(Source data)
++++++++++++++++++++

Organism: Saccharomyces cerevisiae
Source: YeastEnrichr library PPI Hubs BioGRID 2018
Set type: interaction partners of the named gene

Genes (150):
PUF2 UTP7 RPN1 RPL1B PTA1 GLC7 SET4 MLP2 CDC24 SCD6 RPN10 LAT1 MAK5 FBA1 RPC82 RPL18A RPL40B RPL40A LTV1 SBP1 RPL1A CBF5 CPR6 RLI1 SAM50
HHF1 NUG1 SCP160 LSG1 SEC7 STM1 RPN11 VID24 RPL12B TAF5 HRP1 DSN1 FAS1 HXT7 PDB1 ULP2 UBC PMP1 RLP7 NSA1 YOR1 ALB1 ARX1 TAF9 RSC8
MRT4 MOT1 NOC4 NOC2 TOM1 RPP2A YVH1 TAF6 CCT6 RTC3 RPL3 MIS1 UBP3 RVB1 BRE5 SUS1 TEF2 PAT1 MID1 RRS1 NOP7 TEF1 BMS1 HYP2 UTP6
NMD3 YLR287C RPP1B SGF73 RPP1A MNP1 RGI1 SSB2 NOG2 GIS2 AHP1 MCA1 IXR1 RQC2 PIM1 TIF6 FUN12 RPL2A BEM2 YRA1 KRR1 HSP82 TDH2 ESF1 FAP7
SRB5 RPT5 YPT7 RPL12A KAP104 PDA1 PEX30 TMA108 SNF1 FAP1 RKR1 RPF2 HCA4 RAI1 GCN5 RRP17 VAM6 RPB3 TAF12 RTT107 SSF1 DHH1 DBP8 RPP2B SPT7
EDC3 RPL16A MLP1 FIN1 TCB3 SGF29 CDC28 SSA1 ECM29 TMA46 IMD3 PBP1 BFR1 RPL24A RSA4 RVB2 CSE1 HMO1 SMU2 GID7 RQC1 ORC1 URB1 ESC1 SPT20

Set: RPP0
# KLF5 (KLF transcription factor 5)

Organism: Homo sapiens
Source: ChEA3 tissue library, all tissues
Content: genes co-expressed with the factor in samples of this tissue

Co-expressed genes (300):
PERP POF1B MISP MYH14 LAD1 PKP3 FXYD3 B3GNT3 ST14 CLDN7 AQP3 MST1R TRIM29 LGALS4 FUT3 FAM3D KRT20 EPCAM CDH17 MYO5B CALML4 ELF3 PRR15L TSPAN8 MYO1D
JUP IRF6 NHSL3 SPINT1 TJP3 CDX2 GPA33 PRSS8 MALL SDCBP2 CDX1 TMEM54 CBLC ST6GALNAC1 DSC3 INAVA SERPINB13 GUCY2C CLCA1 ALS2CL EPS8L3 PLS1 TP63 ARHGEF16 SERPINB5
CLRN3 ATP8B1 DSP PRR15 EPS8L2 PHGR1 CLDN4 MUC13 SLC44A4 ZNF750 CAPNS2 BAIAP2L1 GNA11 CTNND1 SDC1 CHP2 AOC1 RP3-395C13.1 CGN ARHGEF5 HSD11B2 BICDL2 MYO1A GJB3 SACK1H
ZG16 TACSTD2 DSG2 FERMT1 ENTPD8 PPL SERINC2 CDHR5 RAB25 EHF NAB1 CEACAM5 SCNN1A SLC26A3 IL22RA1 C1orf116 NHERF4 PLCB3 MEP1A FCGBP ISX CES2 PLSCR4 TSPAN1 STK24
VILL ELMO3 MOGAT2 ADGRF4 USH1C TFCP2L1 MPP7 TNS4 CDH1 CDC42BPG TFF3 CERS3 BTNL3 ACSL5 GALNT3 GUCA2A DSG1 DSC2 S100A14 HHLA2 UGT1A10 PTPRH HR CAPN5 TMIGD1
MTMR11 CD9 KRT77 N4BP2L1 CDHR2 DUOXA1 CYP4F12 GPR15LG AMN CLCA4 GJB5 SLC5A1 CAST PKP1 AADACL2 EPPK1 PIGR SLC9A3 SH3RF2 CDS1 LSR MAL2 ATP2C2 HKDC1 HTR6
CLCA2 MGAT4B COL17A1 IL20RB SCEL CDC42EP5 SI SACK1B CEP170B EPB41L4B TRIM31 TMEM238L CAPN9 PLEKHG6 CDKN2B FABP1 SFN EVPL ITPR3 ESRRA IFFO2 GPR87 ACE2 DHRS11 GJB4
GCNT3 DSG3 RIPK4 CAPN1 S100P EPS8L1 NECTIN1 SLC6A19 NIPAL1 CWH43 ITGB4 MAOA VIL1 F11R GJB2 LIMA1 BAIAP2L2 SLC39A5 CSTA CAPZA2 BPIFC NBL1 SLC13A2 LRRC70 MUC17
ESRP1 ENPEP DPEP1 ANO9 B4GALNT3 CD2AP CCL15-CCL14 BTNL8 PLA2G4F FER1L6 PPP1R14D OLFM4 MUC3A DMBT1 CLDN1 BCKDHB GRHL3 DEFA6 TINAGL1 XPNPEP2 KIAA1671 GBA3 TMBIM1 AGR3 KPLCE
ANXA8L1 C11orf86 CRYBG2 PRSS22 TMC4 SLC26A2 SH3D19 VDR HOOK1 SACK1G GPX2 HPGD REG4 C19orf33 CLDN23 PRAP1 NXPE4 APOBEC1 RAPGEFL1 HNF4G FABP2 AGR2 IGHA2 PROM2 MAN2A1
TM9SF3 RETNLB TMEM45B ABHD17C FAM120A GUCA2B ACE ERBB3 DEFA5 SOWAHB CNOT12 DHRS9 CDHR1 CLTB EPHA2 RBP2 SLC23A1 CLDN8 SLC51B ACTN4 MEP1B SSH3 ANXA8 CCDC68 SLC10A2
GGT6 ETS2 ADH1C B3GALT5 ANPEP LRP5 ADTRP ALDOB CLDN3 DGAT1 ZDHHC5 ARHGEF34P KLF4 SACK1E UGT2B17 CYBRD1 GMDS HNF4A CPO LYPD8 ESRRAP2 SELENOP SEMA4B SDC4 ESRP2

++++++++++++++++++++

The response must be an exact reproduction of all the entries.

Organism: Saccharomyces cerevisiae
Source: YeastEnrichr library PPI Hubs BioGRID 2018
Set type: interaction partners of the named gene

Genes (150):
PUF2 UTP7 RPN1 RPL1B PTA1 GLC7 SET4 MLP2 CDC24 SCD6 RPN10 LAT1 MAK5 FBA1 RPC82 RPL18A RPL40B RPL40A LTV1 SBP1 RPL1A CBF5 CPR6 RLI1 SAM50
HHF1 NUG1 SCP160 LSG1 SEC7 STM1 RPN11 VID24 RPL12B TAF5 HRP1 DSN1 FAS1 HXT7 PDB1 ULP2 UBC PMP1 RLP7 NSA1 YOR1 ALB1 ARX1 TAF9 RSC8
MRT4 MOT1 NOC4 NOC2 TOM1 RPP2A YVH1 TAF6 CCT6 RTC3 RPL3 MIS1 UBP3 RVB1 BRE5 SUS1 TEF2 PAT1 MID1 RRS1 NOP7 TEF1 BMS1 HYP2 UTP6
NMD3 YLR287C RPP1B SGF73 RPP1A MNP1 RGI1 SSB2 NOG2 GIS2 AHP1 MCA1 IXR1 RQC2 PIM1 TIF6 FUN12 RPL2A BEM2 YRA1 KRR1 HSP82 TDH2 ESF1 FAP7
SRB5 RPT5 YPT7 RPL12A KAP104 PDA1 PEX30 TMA108 SNF1 FAP1 RKR1 RPF2 HCA4 RAI1 GCN5 RRP17 VAM6 RPB3 TAF12 RTT107 SSF1 DHH1 DBP8 RPP2B SPT7
EDC3 RPL16A MLP1 FIN1 TCB3 SGF29 CDC28 SSA1 ECM29 TMA46 IMD3 PBP1 BFR1 RPL24A RSA4 RVB2 CSE1 HMO1 SMU2 GID7 RQC1 ORC1 URB1 ESC1 SPT20

Set: RPP0
# KLF5 (KLF transcription factor 5)

Organism: Homo sapiens
Source: ChEA3 tissue library, all tissues
Content: genes co-expressed with the factor in samples of this tissue

Co-expressed genes (300):
PERP POF1B MISP MYH14 LAD1 PKP3 FXYD3 B3GNT3 ST14 CLDN7 AQP3 MST1R TRIM29 LGALS4 FUT3 FAM3D KRT20 EPCAM CDH17 MYO5B CALML4 ELF3 PRR15L TSPAN8 MYO1D
JUP IRF6 NHSL3 SPINT1 TJP3 CDX2 GPA33 PRSS8 MALL SDCBP2 CDX1 TMEM54 CBLC ST6GALNAC1 DSC3 INAVA SERPINB13 GUCY2C CLCA1 ALS2CL EPS8L3 PLS1 TP63 ARHGEF16 SERPINB5
CLRN3 ATP8B1 DSP PRR15 EPS8L2 PHGR1 CLDN4 MUC13 SLC44A4 ZNF750 CAPNS2 BAIAP2L1 GNA11 CTNND1 SDC1 CHP2 AOC1 RP3-395C13.1 CGN ARHGEF5 HSD11B2 BICDL2 MYO1A GJB3 SACK1H
ZG16 TACSTD2 DSG2 FERMT1 ENTPD8 PPL SERINC2 CDHR5 RAB25 EHF NAB1 CEACAM5 SCNN1A SLC26A3 IL22RA1 C1orf116 NHERF4 PLCB3 MEP1A FCGBP ISX CES2 PLSCR4 TSPAN1 STK24
VILL ELMO3 MOGAT2 ADGRF4 USH1C TFCP2L1 MPP7 TNS4 CDH1 CDC42BPG TFF3 CERS3 BTNL3 ACSL5 GALNT3 GUCA2A DSG1 DSC2 S100A14 HHLA2 UGT1A10 PTPRH HR CAPN5 TMIGD1
MTMR11 CD9 KRT77 N4BP2L1 CDHR2 DUOXA1 CYP4F12 GPR15LG AMN CLCA4 GJB5 SLC5A1 CAST PKP1 AADACL2 EPPK1 PIGR SLC9A3 SH3RF2 CDS1 LSR MAL2 ATP2C2 HKDC1 HTR6
CLCA2 MGAT4B COL17A1 IL20RB SCEL CDC42EP5 SI SACK1B CEP170B EPB41L4B TRIM31 TMEM238L CAPN9 PLEKHG6 CDKN2B FABP1 SFN EVPL ITPR3 ESRRA IFFO2 GPR87 ACE2 DHRS11 GJB4
GCNT3 DSG3 RIPK4 CAPN1 S100P EPS8L1 NECTIN1 SLC6A19 NIPAL1 CWH43 ITGB4 MAOA VIL1 F11R GJB2 LIMA1 BAIAP2L2 SLC39A5 CSTA CAPZA2 BPIFC NBL1 SLC13A2 LRRC70 MUC17
ESRP1 ENPEP DPEP1 ANO9 B4GALNT3 CD2AP CCL15-CCL14 BTNL8 PLA2G4F FER1L6 PPP1R14D OLFM4 MUC3A DMBT1 CLDN1 BCKDHB GRHL3 DEFA6 TINAGL1 XPNPEP2 KIAA1671 GBA3 TMBIM1 AGR3 KPLCE
ANXA8L1 C11orf86 CRYBG2 PRSS22 TMC4 SLC26A2 SH3D19 VDR HOOK1 SACK1G GPX2 HPGD REG4 C19orf33 CLDN23 PRAP1 NXPE4 APOBEC1 RAPGEFL1 HNF4G FABP2 AGR2 IGHA2 PROM2 MAN2A1
TM9SF3 RETNLB TMEM45B ABHD17C FAM120A GUCA2B ACE ERBB3 DEFA5 SOWAHB CNOT12 DHRS9 CDHR1 CLTB EPHA2 RBP2 SLC23A1 CLDN8 SLC51B ACTN4 MEP1B SSH3 ANXA8 CCDC68 SLC10A2
GGT6 ETS2 ADH1C B3GALT5 ANPEP LRP5 ADTRP ALDOB CLDN3 DGAT1 ZDHHC5 ARHGEF34P KLF4 SACK1E UGT2B17 CYBRD1 GMDS HNF4A CPO LYPD8 ESRRAP2 SELENOP SEMA4B SDC4 ESRP2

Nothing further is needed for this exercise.